Jean Viard : Il y a deux choses sur les sondages. Ça nous donne une indication, mais c'est intéressant. C'est souvent un peu augmenté en France où les gens se plaignent beaucoup. Après, la pauvreté en France a légèrement augmenté, c'est incontestable. Les prix alimentaires ont beaucoup augmenté, beaucoup plus vite que les autres, puisqu'on est quasiment à 20%. Donc, dans les milieux modestes, on a dû faire des choix, c'est absolument incontestable. 
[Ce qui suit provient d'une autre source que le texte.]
MetaCyc:glycolysis IV in Arabidopsis thaliana
Subsystem of Model Exported from COBRA Toolbox (emilpaulitz/PCM), a genome-scale metabolic model of Arabidopsis thaliana. It holds 8 reactions and 16 genes.

1. 2-phospho-D-glycerate hydro-lyase (phosphoenolpyruvate-forming) (R00658), EC 4.2.1.11
   2-Phosphoglycerate ⇌ H2O, water + Phosphoenolpyruvate  (chloroplast)
   Genes: lcl_AYRZ02000003.1_prot_PHT88221.1_3100
   Rhea 10164, 10165; KEGG R00658; MetaNetX MNXR97932

2. D-glyceraldehyde 3-phosphate:NADP+ oxidoreductase (R01058), EC 1.2.1.9, 1.2.1.90
   H2O, water + NADP+ + Glyceraldehyde 3-phosphate → NADPH + 2 H+, proton + 3-Phosphoglycerate  (chloroplast)
   Rhea 14669, 14670; KEGG R01058; MetaNetX MNXR147145
   Note: Imported from aragem model, gpr from Uniprot

3. ATP:D-fructose-6-phosphate 1-phosphotransferase (R00756), EC 2.7.1.11
   Adenosine 5-triphosphate + H+, proton + D-Fructose 6-phosphate → Adenosine 5-diphosphate + Fructose 1,6-bisphosphate  (chloroplast)
   Genes: T459_13747
   Rhea 16109, 16110; KEGG R00756; MetaNetX MNXR145952

4. ATP:3-phospho-D-glycerate 1-phosphotransferase (R01512), EC 2.7.2.3
   Adenosine 5-triphosphate + 3-Phosphoglycerate ⇌ Adenosine 5-diphosphate + 3-Phospho-D-glyceroyl phosphate  (chloroplast)
   Genes: lcl_AYRZ02000007.1_prot_PHT77520.1_2445 or lcl_AYRZ02000007.1_prot_PHT77521.1_2446
   Rhea 14801, 14802; KEGG R01512; MetaNetX MNXR191159

5. Pyr kinase (PyrK_h), EC 2.7.1.40
   Adenosine 5-diphosphate + Phosphoenolpyruvate + H+, proton → Adenosine 5-triphosphate + Pyruvate  (chloroplast)
   Genes: (lcl_AYRZ02000001.1_prot_PHT92935.1_817 and lcl_AYRZ02000003.1_prot_PHT85781.1_660) or (lcl_AYRZ02000003.1_prot_PHT85781.1_660 and lcl_AYRZ02000003.1_prot_PHT87419.1_2298)
   Rhea 18157, 18158; KEGG R00200; MetaNetX MNXR103371

6. D-fructose-1,6-bisphosphate D-glyceraldehyde-3-phosphate-lyase (glycerone-phosphate-forming) (R01068), EC 4.1.2.13
   Fructose 1,6-bisphosphate ⇌ 4 H+, proton + Dihydroxyacetone phosphate + Glyceraldehyde 3-phosphate  (chloroplast)
   Genes: T459_01409 or T459_04259 or T459_06243 or T459_26752 or lcl_AYRZ02000001.1_prot_PHT93527.1_1409 or lcl_AYRZ02000002.1_prot_PHT89146.1_193 or lcl_AYRZ02000002.1_prot_PHT91130.1_2177 or lcl_AYRZ02000011.1_prot_PHT67265.1_86
   Rhea 14729, 14730; KEGG R01068; MetaNetX MNXR153519

7. D-glyceraldehyde-3-phosphate aldose-ketose-isomerase (R01015), EC 5.3.1.1
   Glyceraldehyde 3-phosphate ⇌ Dihydroxyacetone phosphate  (chloroplast)
   Rhea 18585, 18586; KEGG R01015; MetaNetX MNXR146574

8. D-phosphoglycerate 2,3-phosphomutase (R01518), EC 5.4.2.11, 5.4.2.12
   2-Phosphoglycerate ⇌ 3-Phosphoglycerate  (chloroplast)
   Genes: lcl_AYRZ02000004.1_prot_PHT84180.1_1567
   Rhea 15901, 15902; KEGG R01518; MetaNetX MNXR102547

Au siècle précédent, on parlait des "Sans famille", nous, on parle des sans domicile fixe, car la grande question de notre société, c'est ceux qui n'ont pas de maison, alors qu'au siècle précédent, c'étaient ceux qui n'avaient pas de famille. Le changement de mot nous dit bien quelque chose : la principale exclusion, c'est de ne pas avoir de logement.

Dès que vous avez une maison, un point d'eau, une douche, vous rentrez déjà un peu dans la société, vous avez une adresse, vous pouvez vous laver, vous raser, etc. Faut-il encore pouvoir se payer des lames de rasoir. C'est la première exclusion. La deuxième effectivement, c'est le soin du corps et particulièrement pour les dames, parce qu'au fond, ce sont des sujets dont on commence à parler maintenant. Les protections périodiques, maintenant, il y a des distributeurs dans les universités, il y a des sociétés qui se sont spécialisées.
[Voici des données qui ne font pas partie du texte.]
4. Dipeptide transport via ABC system (ala-thr), EC 3.A.1.5.-
   H2O [cytosol] + ATP [cytosol] + ala-L-Thr-L [extracellular space] → ADP [cytosol] + Phosphate [cytosol] + H+ [cytosol] + ala-L-Thr-L [cytosol]
   Genes: MYCRHN_RS18340 or MYCRHN_RS21450 or MYCRHN_RS18330

5. phosphate ABC transporter permease protein
   PPi [cytosol] + H+ [cytosol] → PPi [extracellular space] + H+ [extracellular space]
   Genes: MYCRHN_RS05150

6. Dipeptide transport via ABC system (ala-glu), EC 3.A.1.5.-
   H2O [cytosol] + ATP [cytosol] + ala-L-glu-L [extracellular space] → ADP [cytosol] + Phosphate [cytosol] + H+ [cytosol] + ala-L-glu-L [cytosol]
   Genes: MYCRHN_RS18340 or MYCRHN_RS21450 or MYCRHN_RS18330

7. salicin transport via PEP:Pyr PTS
   Phosphoenolpyruvate [cytosol] + Salicin [extracellular space] ⇌ Pyruvate [cytosol] + Salicin-6P [cytosol]
   Genes: MYCRHN_RS07965

8. oligopeptide-transporting ATPase, EC 3.6.3.23, 3.A.1.5.-
   H2O [cytosol] + ATP [cytosol] + Cys-Gly [extracellular space] → ADP [cytosol] + Phosphate [cytosol] + H+ [cytosol] + Cys-Gly [cytosol]
   Genes: MYCRHN_RS18340 or MYCRHN_RS21450 or MYCRHN_RS18330

9. Ammonia transport via diffusion
   NH3 [extracellular space] ⇌ NH3 [cytosol]
   Genes: MYCRHN_RS28620 and MYCRHN_RS06715 and MYCRHN_RS10215

10. nickel transport via ABC system, EC 3.6.3.24, 7.2.2.i
   H2O [cytosol] + ATP [cytosol] + Ni2+ [extracellular space] → ADP [cytosol] + Phosphate [cytosol] + H+ [cytosol] + Ni2+ [cytosol]
   Genes: MYCRHN_RS27770

11. hexanesulfonate transport via ABC system
   H2O [cytosol] + ATP [cytosol] + hexanesulfonate [extracellular space] → ADP [cytosol] + Phosphate [cytosol] + H+ [cytosol] + hexanesulfonate [cytosol]
   Genes: MYCRHN_RS14340 and MYCRHN_RS24670 and MYCRHN_RS14315 and MYCRHN_RS24680 and MYCRHN_RS24675 and MYCRHN_RS14320 and MYCRHN_RS14345

12. oligopeptide-transporting ATPase, EC 3.6.3.23, 3.A.1.5.-
   H2O [cytosol] + ATP [cytosol] + Gly-Met [extracellular space] → ADP [cytosol] + Phosphate [cytosol] + H+ [cytosol] + Gly-Met [cytosol]
   Genes: MYCRHN_RS18340 or MYCRHN_RS21450 or MYCRHN_RS18330

13. Proline-specific permease
   H+ [extracellular space] + GABA [extracellular space] ⇌ H+ [cytosol] + GABA [cytosol]
   Genes: MYCRHN_RS02485

14. cytochrome oxidase bo3 (ubiquinol-8: 2.5 protons)
   0.5 O2 [cytosol] + 2.5 H+ [cytosol] + Ubiquinol-8 [cytosol] → H2O [cytosol] + 2.5 H+ [extracellular space] + Ubiquinone-8 [cytosol]
   Genes: (MYCRHN_RS22305 and MYCRHN_RS22310) or (MYCRHN_RS00875 and MYCRHN_RS02445) or (MYCRHN_RS21975 and MYCRHN_RS21970) or (MYCRHN_RS22300 and MYCRHN_RS22295)

15. oligopeptide-transporting ATPase, EC 3.6.3.23, 3.A.1.5.-
   H2O [cytosol] + ATP [cytosol] + ala-L-asp-L [extracellular space] → ADP [cytosol] + Phosphate [cytosol] + H+ [cytosol] + ala-L-asp-L [cytosol]
   Genes: MYCRHN_RS18340 or MYCRHN_RS21450 or MYCRHN_RS18330

16. Gly-Phe ABC transporters, EC 3.A.1.5.-
   H2O [cytosol] + ATP [cytosol] + Gly-Phe [extracellular space] → ADP [cytosol] + Phosphate [cytosol] + H+ [cytosol] + Gly-Phe [cytosol]
   Genes: MYCRHN_RS18340 or MYCRHN_RS21450 or MYCRHN_RS18330

17. Gly-Cys ABC transporters, EC 3.A.1.5.-
   H2O [cytosol] + ATP [cytosol] + Gly-Cys [extracellular space] → ADP [cytosol] + Phosphate [cytosol] + H+ [cytosol] + Gly-Cys [cytosol]
   Genes: MYCRHN_RS18340 or MYCRHN_RS21450 or MYCRHN_RS18330

18. oligopeptide-transporting ATPase, EC 3.6.3.23, 3.A.1.5.-
   H2O [cytosol] + ATP [cytosol] + Gly-Gln [extracellular space] → ADP [cytosol] + Phosphate [cytosol] + H+ [cytosol] + Gly-Gln [cytosol]
   Genes: MYCRHN_RS18340 or MYCRHN_RS21450 or MYCRHN_RS18330

19. allantoin transport in via proton symport
   H+ [extracellular space] + Allantoin [extracellular space] ⇌ H+ [cytosol] + Allantoin [cytosol]
   Genes: MYCRHN_RS20995 and MYCRHN_RS24525

20. iron (III) dicitrate transport via ABC system
   H2O [cytosol] + ATP [cytosol] + 2 Citrate [extracellular space] + fe3 [extracellular space] → ADP [cytosol] + Phosphate [cytosol] + H+ [cytosol] + 2 Citrate [cytosol] + fe3 [cytosol]
   Genes: MYCRHN_RS29175

21. cytosine transport in via proton symport
   H+ [extracellular space] + Cytosine [extracellular space] ⇌ H+ [cytosol] + Cytosine [cytosol]
   Genes: MYCRHN_RS20995 and MYCRHN_RS24525

22. Thiamine transporter
   H+ [extracellular space] + Thiamin [extracellular space] ⇌ H+ [cytosol] + Thiamin [cytosol]
   Genes: MYCRHN_RS20995 and MYCRHN_RS24525

23. Arsenate transporter
   Arsenate [cytosol] → Arsenate [extracellular space]
   Genes: MYCRHN_RS10890

24. Inorganic phosphate transporter, EC 2.A.20.-.-
   Phosphate [cytosol] + H+ [cytosol] → Phosphate [extracellular space] + H+ [extracellular space]
   Genes: MYCRHN_RS05150

25. ZN2t4
   Zn2+ [cytosol] + H+ [extracellular space] + K+ [extracellular space] ⇌ Zn2+ [extracellular space] + H+ [cytosol] + K+ [cytosol]
   Genes: MYCRHN_RS06450 and MYCRHN_RS24655

26. Gly-Try ABC transporters, EC 3.A.1.5.-
   H2O [cytosol] + ATP [cytosol] + Gly-Tyr [extracellular space] → ADP [cytosol] + Phosphate [cytosol] + H+ [cytosol] + Gly-Tyr [cytosol]
   Genes: MYCRHN_RS18340 or MYCRHN_RS21450 or MYCRHN_RS18330

27. Proton sodium antiport
   H+ [cytosol] + Na+ [extracellular space] ⇌ H+ [extracellular space] + Na+ [cytosol]
   Genes: (MYCRHN_RS27055 and MYCRHN_RS06475) or (MYCRHN_RS06395 and MYCRHN_RS04105) or (MYCRHN_RS06395 and MYCRHN_RS04105)

28. Glycine betaine transport via proton symport, reversible, EC 2.A.1.6.-
   H+ [extracellular space] + BET [extracellular space] ⇌ H+ [cytosol] + BET [cytosol]
   Genes: MYCRHN_RS01890

29. cobalt transport in/out via permease (no H+)
   Co2+ [cytosol] ⇌ Co2+ [extracellular space]
   Genes: MYCRHN_RS18070 and MYCRHN_RS03915

30. chlorideion transport out via diffusion
   Cl- [cytosol] ⇌ Cl- [extracellular space]
   Genes: MYCRHN_RS17720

Alors pendant longtemps, c'était un peu honteux, on n'en parlait pas. C'était comme la gratuité de la pilule, jusqu'à un certain âge, ou des préservatifs ; toutes ces questions qui avaient un lien au corps des femmes ou à la sexualité, on les cachait, on les cache moins. C'est une très bonne chose. Ne revenons pas sur l'IVG qui rentre dans la même catégorie, le passage de l'IVG dans la Constitution rentre aussi dans l'inscription du droit des femmes à leur corps, et effectivement leur souveraineté sur leur corps. Ça, ça me semble le fond du débat sur ces différents sujets.

Pour en revenir à ce sondage, il y a aussi en dehors des protections périodiques, la question sur d'autres produits d'hygiène, et les jeunes sont les plus concernés : 41% des 18/24 ans ont déjà dû arbitrer entre un achat de nourriture et d'un produit d'hygiène. Et cela provoque, d'après l'association Dons solidaires, un sentiment de malaise chez les jeunes qui conduit à un évitement social ?
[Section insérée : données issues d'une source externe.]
Thiamine biosynthesis, prokaryotes, AIR (+ DXP/glycine) => TMP/TPP (module M00895, partly present):
1) Sulfur-carrier protein <=> Adenylyl-[sulfur-carrier protein]. Reaction R07459. No gene of this genome is placed on this step.
2) Adenylyl-[sulfur-carrier protein] <=> Thiocarboxy-[sulfur-carrier protein]. Reaction R07461. No gene of this genome is placed on this step.
3) New starting compound: Glycine <=> Iminoglycine. Glycine + Oxygen <=> Iminoglycine + Hydrogen peroxide (R07463, EC 1.4.3.19). Catalysed by glycine oxidase: QEZ52_06655, QEZ52_17950.
4) 1-Deoxy-D-xylulose 5-phosphate + Iminoglycine + Thiocarboxy-[sulfur-carrier protein] <=> 2-[(2R,5Z)-2-Carboxy-4-methylthiazol-5(2H)-ylidene]ethyl phosphate. 1-Deoxy-D-xylulose 5-phosphate + Iminoglycine + Thiocarboxy-[sulfur-carrier protein] <=> 2-[(2R,5Z)-2-Carboxy-4-methylthiazol-5(2H)-ylidene]ethyl phosphate + Sulfur-carrier protein + 2 H2O (R10247, EC 2.8.1.10). Catalysed by thiazole synthase: QEZ52_06645.
5) 2-[(2R,5Z)-2-Carboxy-4-methylthiazol-5(2H)-ylidene]ethyl phosphate <=> 2-(2-Carboxy-4-methylthiazol-5-yl)ethyl phosphate. Reaction R09977. No gene of this genome is placed on this step.
6) New starting compound: Aminoimidazole ribotide <=> 4-Amino-2-methyl-5-(phosphooxymethyl)pyrimidine. Aminoimidazole ribotide + S-Adenosyl-L-methionine <=> 4-Amino-2-methyl-5-(phosphooxymethyl)pyrimidine + 5'-Deoxyadenosine + L-Methionine + Formate + CO (R03472, EC 4.1.99.17). Catalysed by phosphomethylpyrimidine synthase: thiC (QEZ52_06660).
7) 4-Amino-2-methyl-5-(phosphooxymethyl)pyrimidine <=> 4-Amino-5-hydroxymethyl-2-methylpyrimidine diphosphate. ATP + 4-Amino-2-methyl-5-(phosphooxymethyl)pyrimidine <=> ADP + 4-Amino-5-hydroxymethyl-2-methylpyrimidine diphosphate (R04509, EC 2.7.4.7). Catalysed by hydroxymethylpyrimidine/phosphomethylpyrimidine kinase: QEZ52_06630.
8) 4-Amino-5-hydroxymethyl-2-methylpyrimidine diphosphate + 2-(2-Carboxy-4-methylthiazol-5-yl)ethyl phosphate <=> Thiamin monophosphate. 4-Amino-5-hydroxymethyl-2-methylpyrimidine diphosphate + 2-(2-Carboxy-4-methylthiazol-5-yl)ethyl phosphate <=> Thiamin monophosphate + Diphosphate + CO2 (R10712, EC 2.5.1.3). Catalysed by thiamine-phosphate pyrophosphorylase: QEZ52_06640, QEZ52_12310.
9) Thiamin monophosphate <=> Thiamin diphosphate. Reaction R00617. No gene of this genome is placed on this step.

Ectoine biosynthesis, aspartate => ectoine (module M00033, partly present):
1) L-Aspartate <=> 4-Phospho-L-aspartate. Reaction R00480 (QEZ52_06205), as in step 1 of module M00016.
2) 4-Phospho-L-aspartate <=> L-Aspartate 4-semialdehyde. Reaction R02291 (QEZ52_19300), as in step 2 of module M00016.
3) L-Aspartate 4-semialdehyde <=> L-2,4-Diaminobutanoate. L-Glutamate + L-Aspartate 4-semialdehyde <=> 2-Oxoglutarate + L-2,4-Diaminobutanoate (R06977, EC 2.6.1.76). Catalysed by L-2,4-diaminobutyrate transaminase: QEZ52_18775.
4) L-2,4-Diaminobutanoate <=> N(gamma)-Acetyldiaminobutyrate. Reaction R06978. No gene of this genome is placed on this step.
5) N(gamma)-Acetyldiaminobutyrate <=> Ectoine. N(gamma)-Acetyldiaminobutyrate <=> H2O + Ectoine (R06979, EC 4.2.1.108). Catalysed by L-ectoine synthase: QEZ52_11955.

Galactonate degradation, De Ley-Doudoroff pathway, galactonate => glycerate-3P (module M00552, partly present):
1) D-Galactonate <=> 2-Dehydro-3-deoxy-D-galactonate. D-Galactonate <=> 2-Dehydro-3-deoxy-D-galactonate + H2O (R03033, EC 4.2.1.6). Catalysed by galactonate dehydratase: QEZ52_03640, QEZ52_20545.
2) 2-Dehydro-3-deoxy-D-galactonate <=> 2-Dehydro-3-deoxy-6-phospho-D-galactonate. ATP + 2-Dehydro-3-deoxy-D-galactonate <=> ADP + 2-Dehydro-3-deoxy-6-phospho-D-galactonate (R03387, EC 2.7.1.58). Catalysed by 2-dehydro-3-deoxygalactonokinase: QEZ52_05520.
3) 2-Dehydro-3-deoxy-6-phospho-D-galactonate <=> D-Glyceraldehyde 3-phosphate. Reaction R01064. No gene of this genome is placed on this step.
4) D-Glyceraldehyde 3-phosphate <=> 3-Phospho-D-glyceroyl phosphate. Reaction R01061 (QEZ52_05645, gap), as in step 5 of module M00003.
5) 3-Phospho-D-glyceroyl phosphate <=> 3-Phospho-D-glycerate. Reaction R01512 (QEZ52_09775), as in step 4 of module M00003.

D'abord, on est dans des sociétés de l'image, dans des sociétés du paraître. Bien sûr que la confiance en soi, quand on ne se sent pas belle, quand on n'est pas bien rasé, quand on n’est pas maquillé, ça concerne aussi les garçons, cette étude. D'une certaine façon, on n'est pas maître de son apparence, mais ça nous renvoie à quoi ? Ça nous renvoie au fait qu'avec la jeunesse, on a un problème qu'on ne traite pas. On est dans une société où de 16 à 26 ans, on apprend à devenir adulte. Tantôt on bosse, tantôt on ne bosse pas, tantôt on est en couple, on se sépare.

C'est une propédeutique de la vie, quoi, une période d'apprentissage. Et puis à 26 ans, on se stabilise, CDI, des bébés à 30 ans etc... Dans cette génération, une partie a droit à la sécurité sociale étudiante, mais moi, je pense qu'il faut donner la sécurité sociale à tous les jeunes. Il y a toute une réflexion à faire sur la jeunesse, et après qu'on les aide à travailler, moi je suis très favorable au travail à temps partiel des jeunes, mais effectivement, il faut que ça soit beaucoup mieux organisé.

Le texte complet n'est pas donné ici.